• **EXTRACTED ENTRIES**:
◆ ◆ ◆
renal filtration
Homo sapiens, Harmonizome dataset GO Biological Process Annotations 2025

A renal system process in which fluid circulating through the body is filtered through a barrier system. (Gene Ontology, GO_0097205)

Link: http://amigo.geneontology.org/amigo/term/GO:0097205
Set type: biological process
Association: gene-biological process associations from curated gene annotations
Measurement: association by literature curation

Genes (13):
- PPP3CA (protein phosphatase 3 catalytic subunit alpha)
- TBC1D8B (TBC1 domain family member 8B)
- SULF2 (sulfatase 2)
- JCHAIN (joining chain of multimeric IgA and IgM)
- TMEM63C (transmembrane protein 63C)
- XPNPEP3 (X-prolyl aminopeptidase 3)
- SULF1 (sulfatase 1)
- MYO1E (myosin IE)
- MCAM (melanoma cell adhesion molecule)
- ITGA3 (integrin subunit alpha 3)
- NPHS2 (NPHS2 stomatin family member, podocin)
- KIRREL1 (kirre like nephrin family adhesion molecule 1)
- CD34 (CD34 molecule)
atp hydrolysis coupled proton transport
Homo sapiens, Harmonizome dataset GO Biological Process Annotations 2015

The transport of protons against an electrochemical gradient, using energy from ATP hydrolysis. (Gene Ontology, GO_0015991)

Link: http://amigo.geneontology.org/amigo/term/GO:0015991
Set type: biological process

Genes (29):
- ATP5F1A (ATP synthase F1 subunit alpha)
- ATP6V1H (ATPase H+ transporting V1 subunit H)
- ATP6V1B1 (ATPase H+ transporting V1 subunit B1)
- ATP6V1C2 (ATPase H+ transporting V1 subunit C2)
- ATP5F1B (ATP synthase F1 subunit beta)
- ATP6V1A (ATPase H+ transporting V1 subunit A)
- ATP6V1E1 (ATPase H+ transporting V1 subunit E1)
- ATP6V0E1 (ATPase H+ transporting V0 subunit e1)
- ATP6V1E2 (ATPase H+ transporting V1 subunit E2)
- ATP6V0D2 (ATPase H+ transporting V0 subunit d2)
- ATP6V0E2 (ATPase H+ transporting V0 subunit e2)
- ATP6V0B (ATPase H+ transporting V0 subunit b)
- ATP4A (ATPase H+/K+ transporting subunit alpha)
- ATP6V0D1 (ATPase H+ transporting V0 subunit d1)
- ATP1A2 (ATPase Na+/K+ transporting subunit alpha 2)
- ATP5MC3 (ATP synthase membrane subunit c locus 3)
- ATP6AP1 (ATPase H+ transporting accessory protein 1)
- ATP1A4 (ATPase Na+/K+ transporting subunit alpha 4)
- ATP5MC1 (ATP synthase membrane subunit c locus 1)
- ATP5MC2 (ATP synthase membrane subunit c locus 2)
- ATP6AP1L (ATPase H+ transporting accessory protein 1 like (pseudogene))
- ATP6V0A1 (ATPase H+ transporting V0 subunit a1)
- ATP6V1B2 (ATPase H+ transporting V1 subunit B2)
- ATP6V0A4 (ATPase H+ transporting V0 subunit a4)
- ATP6V1F (ATPase H+ transporting V1 subunit F)
- ATP6V0A2 (ATPase H+ transporting V0 subunit a2)
- ATP6V1C1 (ATPase H+ transporting V1 subunit C1)
- ATP6V0C (ATPase H+ transporting V0 subunit c)
- TCIRG1 (T cell immune regulator 1, ATPase H+ transporting V0 subunit a3)
Disease: adrenocortical carcinoma
Species: Xenopus tropicalis
Database: Alliance of Genome Resources disease annotations
Description: An adrenal cortex cancer that forms in the outer layer of tissue of the adrenal gland and that has material basis in abnormally proliferating cells derives from epithelial cells.
Identifier: DOID:3948
Synonyms: adrenal cortex carcinoma; adrenal cortical carcinoma; adrenal cortical carcinomas; adrenocortical carcinomas; carcinoma of the adrenal cortex
Parent terms: is a adenocarcinoma; is a adrenal cortex cancer
Evidence codes: IEA electronic annotation

Associated genes (1):
- tp53 (tumor protein p53): implicated via orthology, IEA based on TP53 (Hsa)
virion assembly
Canis lupus familiaris, Gene Ontology annotations

A late phase of the viral life cycle during which all the components necessary for the formation of a mature virion collect at a particular site in the cell and the basic structure of the virus particle is formed.

Identifier: GO:0019068
Synonyms: viral assembly; viral particle assembly; virion assembly and maintenance; virion organization; virus assembly; virus particle assembly
Parent terms: is a viral process; part of viral life cycle
Child terms with annotated genes: viral genome packaging (1); viral budding (14)
Aspect: biological process
Evidence codes: IEA electronic annotation

Genes annotated directly: involved in, IEA (8):
APOE, BICD1, LOC119866232, RAB1A, A0A8I3MZQ2, A0A8I3S6W5, TBC1D20, USP6NL

Further genes annotated to more specific terms (15):
- CHMP1A (charged multivesicular body protein 1A)
- CHMP2A (charged multivesicular body protein 2A)
- CHMP2B (charged multivesicular body protein 2B)
- CHMP3 (charged multivesicular body protein 3)
- CHMP4A (charged multivesicular body protein 4A)
- CHMP4C (charged multivesicular body protein 4C)
- CHMP7 (charged multivesicular body protein 7)
- LRSAM1 (leucine rich repeat and sterile alpha motif containing 1)
- MVB12A (multivesicular body subunit 12A)
- MVB12B (multivesicular body subunit 12B)
- PC (pyruvate carboxylase)
- TSG101 (tumor susceptibility 101)
- VPS37B (VPS37B subunit of ESCRT-I)
- VPS37C (VPS37C subunit of ESCRT-I)
- VPS4A (vacuolar protein sorting 4 homolog A)
Organism: Homo sapiens
Source: Harmonizome
Sets of genes/proteins extracted from pathway figures in research publications using optical character recognition, updated for 2024

PMC10500222__F6: ATG5, CELF2, NFATC1, PREX2, PTEN
  CELF2 is the upstream regulation factor of MAPK signalling pathway, PI3K/AKT signalling pathway, autophagy and ERAD pathway, which can promote cancer cell ferroptosis through these pathways (Pathway Figure Optical Character Recognition, )
PMC2288663__F6: CPD, ERCC1, PCNA, TF, XPA, XPC
  Nucleotide excision repair pathway (Pathway Figure Optical Character Recognition, )
PMC2100434__F2: GHR, JAK2, SOCS2
  Growth hormone-mediated JAK/STAT signal transduction (Pathway Figure Optical Character Recognition, )
PMC10525517__F2: BAX, EGF, EGFR, MDM2, TSC2
  RUNX1-Regulated Signaling Pathways in Ovarian Cancer (Pathway Figure Optical Character Recognition, )
PMC11117611__F4: MYC, NEDD4, NEDD4L, YY1
  NEDD4 and NEDD4L: Ubiquitin Ligases Closely Related to Digestive Diseases (Pathway Figure Optical Character Recognition, )
PMC1397816__F2: APC, CTNNB1, LRP5, LRP6
  Activation of canonical Wnt signalling pathway in the presence of Wnt signals (Pathway Figure Optical Character Recognition, )
PMC2577730__F6: CFTR, INA
  Influenza A Virus Inhibits Alveolar Fluid Clearance in BALB/c Mice (Pathway Figure Optical Character Recognition, )
PMC2637898__F4: NRP1, NRP2, VEGFC
  VEGF signaling pathways (Pathway Figure Optical Character Recognition, )
PMC2677399__F2: IL16, LTB, RELA, RELB, TNF
  Nuclear Factor KB, Airway Epithelium, and Asthma (Pathway Figure Optical Character Recognition, )
PMC11302569__F3: APP, CCR6, CD4, HGF
  Four key mechanisms of gut microbiome associated with the occurrence and progression of colorectal cancer a (Pathway Figure Optical Character Recognition, )
PMC2387053__F2: IGF1, IGF1R, PTEN
  Aging of the brain, neurotrophin signaling, and Alzheimer's disease: is IGF1-R the common culprit? (Pathway Figure Optical Character Recognition, )
PMC2195651__F1: FADD, FAS, HRAS
  Fas (death receptor) signaling pathway and its inhibition (Pathway Figure Optical Character Recognition, )
PMC10751671__F2: BAX, CD28, IFNG, IGF1, IGF2, STAT3
  Impact of Physical Exercise on Melanoma Hallmarks: Current Status of Preclinical and Clinical Research (Pathway Figure Optical Character Recognition, )
PMC10300995__F3: ACLY, CD36, FASN, MTOR, PTEN
  Altered fatty acid metabolism and potential drugs in DLBCL (Pathway Figure Optical Character Recognition, )
PMC10380946__F5: APAF1, BAD, BAX, FADD, FAS, PTEN
  Involvement of Polyunsaturated Fatty Acids in Apoptosis Mechanisms and Their Implications in Cancer (Pathway Figure Optical Character Recognition, )
PMC11173247__F8: MYB, MYC, PRX, RGL3
  Wound-induced genes involved in plant–insect interactions in arabidopsis WT and lox2 mutants (Pathway Figure Optical Character Recognition, )
PMC3179548__F2: CD22, EEF2, FURIN, LRP1, LRP1B
  PE intoxication pathway (Pathway Figure Optical Character Recognition, )
PMC2206000__F2: BAD, BAX, FAS, FASLG
  Molecules and pathways implicated in sulfur mustard (SM)-induced apoptosis (Pathway Figure Optical Character Recognition, )
PMC1481516__F2: CIT, CS, MAL
  Metabolic pathway and bioenergetics of net citrate production in prostate cells (Pathway Figure Optical Character Recognition, )
PMC10792990__F4: JAK2, STAT3, TG, TLR4
  Mechanism of GB on independent risk factors for atherosclerosis (Pathway Figure Optical Character Recognition, )
PMC10964526__F8: CCL3, FOXP3, MTOR, TRPM8, USP44
  Potential pathways of exercise training to improve pulmonary function (Pathway Figure Optical Character Recognition, )
PMC10960957__F5: ACE, EDA, GCK, HPR
  Ferrihydrite-mediated methanotrophic nitrogen fixation in paddy soil under hypoxia (Pathway Figure Optical Character Recognition, )
PMC2168916__F7: AHR, ARNT, CYP1B1, KEAP1
  Regulation of the AHR-XRE pathway by NRF2 (Pathway Figure Optical Character Recognition, )
PMC3172156__F2: IRF3, JAK1, TRAF3
  RLR signaling pathway showing RIG-I bound to ligand RNA and signaling downstream to IRF-3 and NF-kB to induce IFNA/B production from a virus-infected cell (Pathway Figure Optical Character Recognition, )
PMC11027554__F2: ADAM17, BRCA1, CDH1, CTNNB1, SRC
  "hit and run" mechanism posits a potential role for H (Pathway Figure Optical Character Recognition, )
PMC11117599__F1: SMAD2, SMAD3, SMAD4
  Anti-fibrosis and fibrogenesis mechanisms of NO/NOS system (Pathway Figure Optical Character Recognition, )
PMC10379601__F5: CYP51A1, DHCR24, DHCR7, EBP, HSD17B7, NSDHL
  Hypocholesterolemic Potential of the Edible Algae Fucus vesiculosus: Proteomic and Quantitative PCR Analysis (Pathway Figure Optical Character Recognition, )
PMC10534417__F1: HMGCR, KLHL27, MVD, MVK
  Putative biosynthesis pathway of limonin (Pathway Figure Optical Character Recognition, )
PMC10758279__F2: ARF6, BDNF, TAMALIN, TIAM1
  In Vitro and In Vivo Analysis of Neurotrophin-3 Activation of Arf6 and Rac-1 (Pathway Figure Optical Character Recognition, )
PMC2564730__F3: EGF, EGFR, IGF1R, MTOR
  Use of MIMO models to infer regulatory interactions in breast cancer cells (Pathway Figure Optical Character Recognition, )

Collection: PFOCR Pathway Figure Associations 2024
◆ ◆ ◆
• **PROBLEM STATEMENT**: Look through the entries above; copy each line where the string "annotated" appears.

• **RESULT BELOW**:
Child terms with annotated genes: viral genome packaging (1); viral budding (14)
Genes annotated directly: involved in, IEA (8):
Further genes annotated to more specific terms (15):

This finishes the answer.